Кто-то позвонил в дверь. Пыжиков решил, что это, должно быть, давешний младший лейтенант, но через пару мгновений на пороге обозначился председатель жилищного кооператива "Вымпел" Евгений Иванович Петухов. Это был приземистый одноглазый мужик, бывший секретарь парткома на Химзаводе, три года тому назад оставшийся не у дел. Как раз три года тому назад в результате сильнейшего нервного потрясения у него на правом глазном яблоке образовалась раковая опухоль, глаз удалили, и с тех пор зияющую впадину на лице прикрывала черная пиратская нашлепка из резины, державшаяся на черной же тесемочке, которая пересекала его голову под углом.
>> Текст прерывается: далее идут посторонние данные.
# Abnormality of the vertebral column

Organism: Homo sapiens
Source: Human Phenotype Ontology gene annotations
Further genes annotated only to more specific terms: 1614

Any abnormality of the vertebral column.

Genes with this phenotype in their diseases (32):
- AHDC1 (AT-hook DNA binding motif containing 1): AHDC1-related intellectual disability-obstructive sleep apnea-mild dysmorphism syndrome (ORPHA:412069, frequent)
- ARSL (arylsulfatase L): X-linked chondrodysplasia punctata 1 (OMIM:302950); Brachytelephalangic chondrodysplasia punctata (ORPHA:79345, frequent)
- COL2A1 (collagen type II alpha 1 chain): Spondylometaphyseal dysplasia, Schmidt type (ORPHA:93316, very frequent)
- COLEC11 (collectin subfamily member 11): 3MC syndrome 2 (OMIM:265050)
- CPLX1 (complexin 1): Wolf-Hirschhorn syndrome (ORPHA:280, frequent)
- CTBP1 (C-terminal binding protein 1): Wolf-Hirschhorn syndrome (ORPHA:280, frequent)
- CTSA (cathepsin A): Galactosialidosis (ORPHA:351, very frequent)
- DYM (dymeclin): Dyggve-Melchior-Clausen disease (ORPHA:239, frequent)
- GDAP1 (ganglioside induced differentiation associated protein 1): Autosomal recessive Charcot-Marie-Tooth disease with hoarseness (ORPHA:101097, frequent)
- GDF3 (growth differentiation factor 3): Isolated Klippel-Feil syndrome (ORPHA:2345, very frequent)
- GDF6 (growth differentiation factor 6): Isolated Klippel-Feil syndrome (ORPHA:2345, very frequent)
- HIBCH (3-hydroxyisobutyryl-CoA hydrolase): 3-hydroxyisobutyryl-CoA hydrolase deficiency (OMIM:250620)
- HNRNPA1 (heterogeneous nuclear ribonucleoprotein A1): Inclusion body myopathy with Paget disease of bone and frontotemporal dementia (ORPHA:52430, frequent)
- HNRNPA2B1 (heterogeneous nuclear ribonucleoprotein A2/B1): Inclusion body myopathy with Paget disease of bone and frontotemporal dementia (ORPHA:52430, frequent)
- LETM1 (leucine zipper and EF-hand containing transmembrane protein 1): Wolf-Hirschhorn syndrome (ORPHA:280, frequent)
- LRP5 (LDL receptor related protein 5): autosomal dominant osteopetrosis 1 (OMIM:607634)
- MBTPS2 (membrane bound transcription factor peptidase, site 2): Ichthyosis follicularis-alopecia-photophobia syndrome (ORPHA:2273, occasional)
- MEOX1 (mesenchyme homeobox 1): Isolated Klippel-Feil syndrome (ORPHA:2345, very frequent)
- NELFA (negative elongation factor complex member A): Wolf-Hirschhorn syndrome (ORPHA:280, frequent)
- NF1 (neurofibromin 1): 17q11 microdeletion syndrome (ORPHA:97685, occasional)
- NSD2 (nuclear receptor binding SET domain protein 2): Wolf-Hirschhorn syndrome (ORPHA:280, frequent)
- PIGG (phosphatidylinositol glycan anchor biosynthesis class G (EMM blood group)): Wolf-Hirschhorn syndrome (ORPHA:280, frequent)
- POLR1B (RNA polymerase I subunit B): Treacher-Collins syndrome (ORPHA:861, occasional)
- POLR1C (RNA polymerase I and III subunit C): Treacher-Collins syndrome (ORPHA:861, occasional)
- POLR1D (RNA polymerase I and III subunit D): Treacher-Collins syndrome (ORPHA:861, occasional)
- PTCH1 (patched 1): Monosomy 9q22.3 syndrome (ORPHA:77301, very frequent)
- TCOF1 (treacle ribosome biogenesis factor 1): Treacher-Collins syndrome (ORPHA:861, occasional)
- TGFB1 (transforming growth factor beta 1): Camurati-Engelmann disease (ORPHA:1328, very frequent)
- TONSL (tonsoku like, DNA repair protein): SPONASTRIME dysplasia (ORPHA:93357, very frequent)
- TRPV4 (transient receptor potential cation channel subfamily V member 4): Spondylometaphyseal dysplasia, Kozlowski type (ORPHA:93314, very frequent)
- VCP (valosin containing protein): Inclusion body myopathy with Paget disease of bone and frontotemporal dementia (ORPHA:52430, frequent)
- ZIC3 (Zic family zinc finger 3): VACTERL association, X-linked, with or without hydrocephalus (OMIM:314390)

Genes in whose patients this phenotype was looked for and not seen (3):
- ANKH : craniometaphyseal dysplasia, autosomal dominant (OMIM:123000, 0/3)
- ERCC1 : cerebrooculofacioskeletal syndrome 4 (OMIM:610758, 0/1)
- RMRP : Metaphyseal Dysplasia without Hypotrichosis (OMIM:250460, 0/2)

Identifier: HP:0000925
Synonyms: Abnormal spine; Abnormal vertebral column; Abnormality of the spine
Parent terms: is a Abnormal axial skeleton morphology
Child terms with annotated genes: Spondylolisthesis (20); Spondylolysis (8); Spinal rigidity (57); Abnormal odontoid process morphology (34); Abnormality of the cervical spine (457); Atlantoaxial abnormality (14); Spinal canal stenosis (45); Back pain (82); Abnormal vertebral morphology (496); Abnormal sacrum morphology (176); Abnormal intervertebral disk morphology (51); Spinal instability (3); Neuropathic spinal arthropathy (13); Aplasia/Hypoplasia involving the vertebral column (75); Abnormal coccyx morphology (9); Abnormal curvature of the vertebral column (1288); Spondylitis (1); Abnormal thoracic spine morphology (112); Abnormal lumbar spine morphology (34)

В левом его глазу, глядевшем противоестественно широко, было что-то жертвенное, и немудрено, так как в свое время Евгений Иванович вынужден был расстаться с карьерой ученого как дисциплинированный коммунист, а карьера партийного работника не задалась в силу объективного исторического процесса, на который с того времени у него заимелся зуб.